Wednesday, January 25, 2012

Under the Sea (Part 2)

In celebration of the 100th post, yesterday I included some of the animals that I have seen while traveling.

There have been occasions where things have come out of the water to us. An earlier post talks about our experience with flooding in the Philippines. When I went down to the Marikina River and saw the statue commemorating the flood disaster (that itself was under water around the time of its unveiling a few days before), I found this fish on the ground. It is a Janitor Fish (Armored Catfish), an invasive species that can live in heavy pollution. It was washed up onto the sidewalk because of the floods. 

So, here is part two of things that lived under water. We’ll get back to river forecasting in a bit…

We last left off in Sipadan, northeast Borneo. Sipadan is where I developed an infatuation with sharks.

At first I thought Gray Reef Sharks were “Gravy” Sharks because of our guide’s accent. Most sharks quickly swim away from humans, but in Sipadan I was able to quietly and slowly land a meter from one resting on the bottom. I looked at him and he looked at me for fully three or four minutes, which is an eternity when diving.

I try not to anthropomorphize, but I sensed I was dealing with a sentient and intelligent being. It was unlike anything else I had experienced in my 150 or so dives. Later that night we saw a presentation about the science and lives of sharks.  I also try to keep my politics off the blog, but the rate that sharks are disappearing (70 million per year) is horrific.
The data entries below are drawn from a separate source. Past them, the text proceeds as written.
# Cardiolipin Biosynthesis CL(i-14:0/i-14:0/a-13:0/a-21:0)[rac] (PW594095)

Organism: Bos taurus
Category: Metabolic
Propagated by homology from PW402222

## Description
Cardiolipin (CL) is an important component of the inner mitochondrial membrane where it constitutes about 20% of the total lipid composition. It is essential for the optimal function of numerous enzymes that are involved in mitochondrial energy metabolism (Wikipedia). Cardiolipin biosynthesis occurs mainly in the mitochondria, but there also exists an alternative synthesis route for CDP-diacylglycerol that takes place in the endoplasmic reticulum. This second route may supplement this pathway. All membrane-localized enzymes are coloured dark green in the image. First, dihydroxyacetone phosphate (or glycerone phosphate) from glycolysis is used by the cytosolic enzyme glycerol-3-phosphate dehydrogenase [NAD(+)] to synthesize sn-glycerol 3-phosphate. Second, the mitochondrial outer membrane enzyme glycerol-3-phosphate acyltransferase esterifies an acyl-group to the sn-1 position of sn-glycerol 3-phosphate to form 1-acyl-sn-glycerol 3-phosphate (lysophosphatidic acid or LPA). Third, the enzyme 1-acyl-sn-glycerol-3-phosphate acyltransferase converts LPA into phosphatidic acid (PA or 1,2-diacyl-sn-glycerol 3-phosphate) by esterifying an acyl-group to the sn-2 position of the glycerol backbone. PA is then transferred to the inner mitochondrial membrane to continue cardiolipin synthesis. Fourth, magnesium-dependent phosphatidate cytidylyltransferase catalyzes the conversion of PA into CDP-diacylglycerol. Fifth, CDP-diacylglycerol--glycerol-3-phosphate 3-phosphatidyltransferase synthesizes phosphatidylglycerophosphate (PGP). Sixth, phosphatidylglycerophosphatase and protein-tyrosine phosphatase dephosphorylates PGP to form phosphatidylglycerol (PG). Last, cardiolipin synthase catalyzes the synthesis of cardiolipin by transferring a phosphatidyl group from a second CDP-diacylglycerol to PG. It requires a divalent metal cation cofactor.

## Proteins
Glycerol-3-phosphate dehydrogenase [NAD(+)], cytoplasmic (GPD1, Q5EA88); Glycerol-3-phosphate dehydrogenase [NAD(+)], cytoplasmic (GPD1, Q2HJE6); Phosphatidate cytidylyltransferase 2 (CDS2, A0JNC1); CDP-diacylglycerol--glycerol-3-phosphate 3-phosphatidyltransferase, mitochondrial (PGS1, Q2KJ28); Glycerol-3-phosphate acyltransferase; 1-Acyl-sn-glycerol-3-phosphate acyltransferase epsilon; Phosphatidylglycerophosphatase and protein-tyrosine phosphatase 1; Cardiolipin synthase

## Genes in the diagram
GPAM, AGPAT4, PTPMT1, CRLS1

## Metabolites
CDP-DG(a-13:0/a-21:0); CDP-DG(i-14:0/i-14:0); Coenzyme A; Cytidine monophosphate; Cytidine triphosphate; Dihydroxyacetone phosphate; Glycerol 3-phosphate; Hydrogen Ion; Isotetradecanoyl-CoA; LysoPA(i-14:0/0:0); NAD; NADH; PA(i-14:0/i-14:0); PG(16:0/16:0); PGP(i-14:0/i-14:0); Phosphate; Pyrophosphate; Water

## Reactions among these elements
1. Dihydroxyacetone phosphate + NADH => Glycerol 3-phosphate + NAD; enzyme: Glycerol-3-phosphate dehydrogenase [NAD(+)], cytoplasmic (GPD1)
2. Isotetradecanoyl-CoA + Glycerol 3-phosphate => Coenzyme A + LysoPA(i-14:0/0:0); enzyme: Glycerol-3-phosphate acyltransferase
3. LysoPA(i-14:0/0:0) + Isotetradecanoyl-CoA => PA(i-14:0/i-14:0) + Coenzyme A; enzyme: 1-Acyl-sn-glycerol-3-phosphate acyltransferase epsilon
4. Cytidine triphosphate + PA(i-14:0/i-14:0) => Pyrophosphate + CDP-DG(i-14:0/i-14:0); enzyme: Phosphatidate cytidylyltransferase 2
5. CDP-DG(i-14:0/i-14:0) + Glycerol 3-phosphate => PGP(i-14:0/i-14:0) + Cytidine monophosphate; enzyme: CDP-diacylglycerol--glycerol-3-phosphate 3-phosphatidyltransferase, mitochondrial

They have gotten very unfair press as killers. Even Peter Benchley, the author of “Jaws”, regretted portraying sharks as dangerous and later became a shark conservationist. One of the main concerns of conservationists is to ban shark finning (cutting off the fins for soup and traditional medicine). Of course, like any environmental issue there are vocal interests on both sides.

After Sipadan we went to Malapascua Island in the Philippines to go look for Thresher Sharks, the kind with the very long tail.

Then we went to Sri Lanka and saw a pod of Blue Whales that don’t migrate. They are very hard to photograph but their tail looks just as you would imagine a whale tail to look:

After that was the Maldives where we saw Manta Rays

as well as Whale Sharks, the largest existing fish species. Here are two shots from our diving partner Toby (the other Maldives pictures below are from other diving partners). 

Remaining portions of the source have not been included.